Steve Yzerman looks like hell. Or as much as a heartthrob can look like hell. The left side of his face has a red mark from forehead to chin — “a glove cut,” he says — and his pouty upper lip still has the vertical scar from 30 stitches, turning it purple and slightly swollen. His knees are both in the danger zone, one from an old injury and one from the newest injury, suffered two weeks ago — the one the Wings are so hush-hush about, but which, I can tell you, is the medial ligament of what used to be his “good” knee — and, given its severity, most people wouldn’t even think jogging, let alone ice hockey.
Yzerman is not most people. He has spare tanks of courage and a shrinking supply of patience. He been playing this game professionally for 10 years, has been one of its superstars, certainly as much as a Charles Barkley or Patrick Ewing has been an NBA superstar, and yet, every spring, here he is, in a fight for his playoff life — just to get out of the first round.
“I was thinking the other day about 1987, when we went to the semifinals against Edmonton,” Yzerman says, sitting in a sweatshirt and a baseball cap after Friday’s practice. “I look around this room and there are so few guys left. There’s Shawn Burr, Probie (Bob Probert), Steve Chiasson and me.

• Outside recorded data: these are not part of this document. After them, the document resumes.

Ubiquinone and other terpenoid-quinone biosynthesis - Pseudoalteromonas distincta
KEGG pathway pdv00130
Organism: Pseudoalteromonas distincta (Prokaryotes > Bacteria > other Gammaproteobacteria > Pseudoalteromonas)
Class: Metabolism > Metabolism of cofactors and vitamins

Ubiquinone biosynthesis, prokaryotes, chorismate (+ polyprenyl-PP) => ubiquinol (module M00117, complete in this genome)
1. Chorismate <=> 4-Hydroxybenzoate. 4-Hydroxybenzoate + Pyruvate <=> Chorismate (R01302, EC 4.1.3.40). Catalysed by chorismate lyase: FFU37_11685.
2. 4-Hydroxybenzoate + all-trans-Polyprenyl diphosphate => 4-Hydroxy-3-polyprenylbenzoate. all-trans-Polyprenyl diphosphate + 4-Hydroxybenzoate <=> 4-Hydroxy-3-polyprenylbenzoate + Diphosphate (R05000, EC 2.5.1.39). Catalysed by 4-hydroxybenzoate polyprenyltransferase: FFU37_11680.
3. 4-Hydroxy-3-polyprenylbenzoate => 2-Polyprenylphenol. 2-Polyprenylphenol + CO2 <=> 4-Hydroxy-3-polyprenylbenzoate (R04985, EC 4.1.1.98). Catalysed by 4-hydroxy-3-polyprenylbenzoate decarboxylase: ubiD (FFU37_14825); flavin prenyltransferase: FFU37_11615.
4. 2-Polyprenylphenol => 2-Polyprenyl-6-hydroxyphenol. 2-Polyprenylphenol + NADPH + H+ + Oxygen <=> 2-Polyprenyl-6-hydroxyphenol + NADP+ + H2O (R08768, EC 1.14.13.240). Catalysed by 2-polyprenylphenol 6-hydroxylase: FFU37_12385.
5. 2-Polyprenyl-6-hydroxyphenol => 2-Polyprenyl-6-methoxyphenol. 2-Polyprenyl-6-hydroxyphenol + S-Adenosyl-L-methionine <=> 2-Polyprenyl-6-methoxyphenol + S-Adenosyl-L-homocysteine (R08769, EC 2.1.1.222). Catalysed by 2-polyprenyl-6-hydroxyphenyl methylase / 3-demethylubiquinone-9 3-methyltransferase: ubiG (FFU37_06295).
6. 2-Polyprenyl-6-methoxyphenol => 2-Methoxy-6-all-trans-polyprenyl-1,4-benzoquinol. 2-Polyprenyl-6-methoxyphenol + Oxygen <=> 2-Methoxy-6-all-trans-polyprenyl-1,4-benzoquinol + H2O (R12658, EC 1.14.13.-). Catalysed by 2-octaprenyl-6-methoxyphenol hydroxylase: ubiH (FFU37_12390).
7. 2-Methoxy-6-all-trans-polyprenyl-1,4-benzoquinol => 5-Methoxy-2-methyl-3-(all-trans-polyprenyl)benzene-1,4-diol. S-Adenosyl-L-methionine + 2-Methoxy-6-all-trans-polyprenyl-1,4-benzoquinol <=> S-Adenosyl-L-homocysteine + 5-Methoxy-2-methyl-3-(all-trans-polyprenyl)benzene-1,4-diol (R09737, EC 2.1.1.201). Catalysed by demethylmenaquinone methyltransferase / 2-methoxy-6-polyprenyl-1,4-benzoquinol methylase: ubiE (FFU37_15980).
8. 5-Methoxy-2-methyl-3-(all-trans-polyprenyl)benzene-1,4-diol => 3-Demethylubiquinol. 5-Methoxy-2-methyl-3-(all-trans-polyprenyl)benzene-1,4-diol + Reduced acceptor + Oxygen <=> 3-Demethylubiquinol + Acceptor + H2O (R12067, EC 1.14.99.60). Catalysed by 3-demethoxyubiquinol 3-hydroxylase: FFU37_09860.
9. 3-Demethylubiquinol => Ubiquinol. S-Adenosyl-L-methionine + 3-Demethylubiquinol <=> S-Adenosyl-L-homocysteine + Ubiquinol (R12657, EC 2.1.1.64). Catalysed by 2-polyprenyl-6-hydroxyphenyl methylase / 3-demethylubiquinone-9 3-methyltransferase: ubiG.

Further reactions
- 1,4-Dihydroxy-2-naphthoyl-CoA => 1,4-Dihydroxy-2-naphthoate. 1,4-Dihydroxy-2-naphthoyl-CoA + H2O <=> 1,4-Dihydroxy-2-naphthoate + CoA (R07262, EC 3.1.2.28). Catalysed by 1,4-dihydroxy-2-naphthoyl-CoA hydrolase: FFU37_14660.
- Demethylmenaquinol => Menaquinol. Demethylmenaquinol + S-Adenosyl-L-methionine <=> Menaquinol + S-Adenosyl-L-homocysteine (R09736, EC 2.1.1.163). Catalysed by demethylmenaquinone methyltransferase / 2-methoxy-6-polyprenyl-1,4-benzoquinol methylase: ubiE.
- Phylloquinone => Phylloquinol. Phylloquinone + NADH + H+ <=> Phylloquinol + NAD+ (R03816, EC 1.6.5.2). Catalysed by NAD(P)H dehydrogenase (quinone): wrbA (FFU37_09260).
- Links 2-Polyprenyl-3-methyl-6-methoxy-1,4-benzoquinone and 2-Polyprenyl-3-methyl-5-hydroxy-6-methoxy-1,4-benzoquinone. 2-Polyprenyl-3-methyl-6-methoxy-1,4-benzoquinone + Reduced acceptor + Oxygen <=> 2-Polyprenyl-3-methyl-5-hydroxy-6-methoxy-1,4-benzoquinone + Acceptor + H2O (R08775, EC 1.14.13.-). Catalysed by 3-demethoxyubiquinol 3-hydroxylase: FFU37_09860.
- Menaquinone => Menaquinol. Menaquinone + H+ + NADH <=> Menaquinol + NAD+ (R02964, EC 1.6.5.2). Catalysed by NAD(P)H dehydrogenase (quinone): wrbA.
- 3-(4-Hydroxyphenyl)pyruvate => Homogentisate. 3-(4-Hydroxyphenyl)pyruvate + Oxygen <=> Homogentisate + CO2 (R02521, EC 1.13.11.27). Catalysed by 4-hydroxyphenylpyruvate dioxygenase: hppD (FFU37_10750).
- 2-Polyprenyl-6-methoxyphenol + Oxygen <=> 2-Polyprenyl-6-methoxy-1,4-benzoquinone + H2O (R08773, EC 1.14.13.-). Catalysed by 2-octaprenyl-6-methoxyphenol hydroxylase: ubiH.
- 2-Polyprenyl-6-methoxy-1,4-benzoquinone + S-Adenosyl-L-methionine <=> 2-Polyprenyl-3-methyl-6-methoxy-1,4-benzoquinone + S-Adenosyl-L-homocysteine (R08774). Catalysed by demethylmenaquinone methyltransferase / 2-methoxy-6-polyprenyl-1,4-benzoquinol methylase: ubiE.

Modules complete in this genome
- Ubiquinone biosynthesis, prokaryotes, chorismate (+ polyprenyl-PP) => ubiquinol (M00117)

“But the thing I remember most is that we were playing one night, and we were the only game you could watch on TV. America or Canada. Only four teams were left in the playoffs, and that night was our game. All of hockey was watching us.
“That was such a great feeling.”
He looks down, perhaps realizing that the highlight of his career was a semifinal that ended in defeat. And any sports fan has to feel for the guy. Unknown character
Steve Yzerman doesn’t need my sympathy, yours either, but talk to him for a while and you find yourself wanting to help, the way you help a bright kid who needs a college scholarship, or an innocent motorist broken down on the highway.
Yzerman, too, seems stranded on the highway. For much of his career, he was lumped with Wayne Gretzky and Mario Lemieux as the league’s top three players. But Gretzky and Lemieux have tasted champagne from the Stanley Cup, more than once, and now Gretzky is about finished, and Lemieux is talking retirement. Meanwhile, Yzerman, who turns 29 next month, says, “They can retire, because they’ve already accomplished what they want. I’m still chasing my dream.”
Then, as if self-conscious about that last sentence, he adds, “Besides, I’ve got nothing else to do.”
That’s a lie. He has plenty else to do. For one thing, Steve Yzerman is now a father. He became one about nine weeks ago. He and his wife, Lisa, have discovered all the joys of parenthood, the crying, the middle-of-the-night feedings, but also the extra pair of eyes that now await them. Yzerman admits he thinks “about going home all the time now, just to see my daughter.” It’s the kind of statement you expect from the man.
And not the kind he wants printed. I’m sure Yzerman would prefer a column about his still-sharp hockey skills, or better yet, something about the team. Talk hockey, he’ll say.
But the simple fact is, a lot of people can skate and shoot. What Yzerman has done — play at All-Star caliber, season after season, drag himself through countless injuries, lead the team through quiet example, never bitch about money, never hear a teammate knock him, throw himself into every night of icy warfare and still have to stand there, after the last game of the year, explaining in that muted voice what went wrong, why they lost — well, it shows something more than skill. It shows character.
Detroit knows this.
The shame is, most of the nation does not. Will his time ever come?
In 1983, when Yzerman first joined the Red Wings, “the older guys were Ron Duguay, Brad Park, Johnny Ogrodnick, they were 27, 28, they had families, I remember being really intimidated.
“Now I’m that age. I have a family. I’m like the old man. But the funny thing is, I don’t feel any different.”
Here’s my theory: Your dreams keep you young. Yzerman’s dreams remain unfulfilled, hockey-wise, so he keeps pushing back the end of his rainbow.
And he keeps fighting to get there. You knew the guy would drag himself back from this most-recent injury, the way he’s dragged himself back so many times before. And he’ll be out there tonight, with the “C” on his sweater, trying yet again to push Detroit hockey into May.
Still, all these early exits during his prime years have torn away at his insides. Last summer, after the first-round loss to Toronto and the return of the nagging trade rumors, something snapped.
“I just decided the hell with all this worrying that I’ll never get my chance. I can’t do it anymore. It’s so tiring.
“I decided I’ll try to be a good player, a good person, and good things should happen. I tell myself I have lots of hockey left. That’s how I live with it.”
As a sportswriter, you don’t root. Rules of the job. Still, there is one scene I would like to see before I’m done. That scene is Steve Yzerman, after the last game of the season, his mouth open wide in euphoria, instead of explanation as to what went wrong.
It’s every hockey player’s dream, I know, and few get to see it. But when you try it out on Yzerman, after all those years and all these scars, it doesn’t seem that much to ask. It really doesn’t.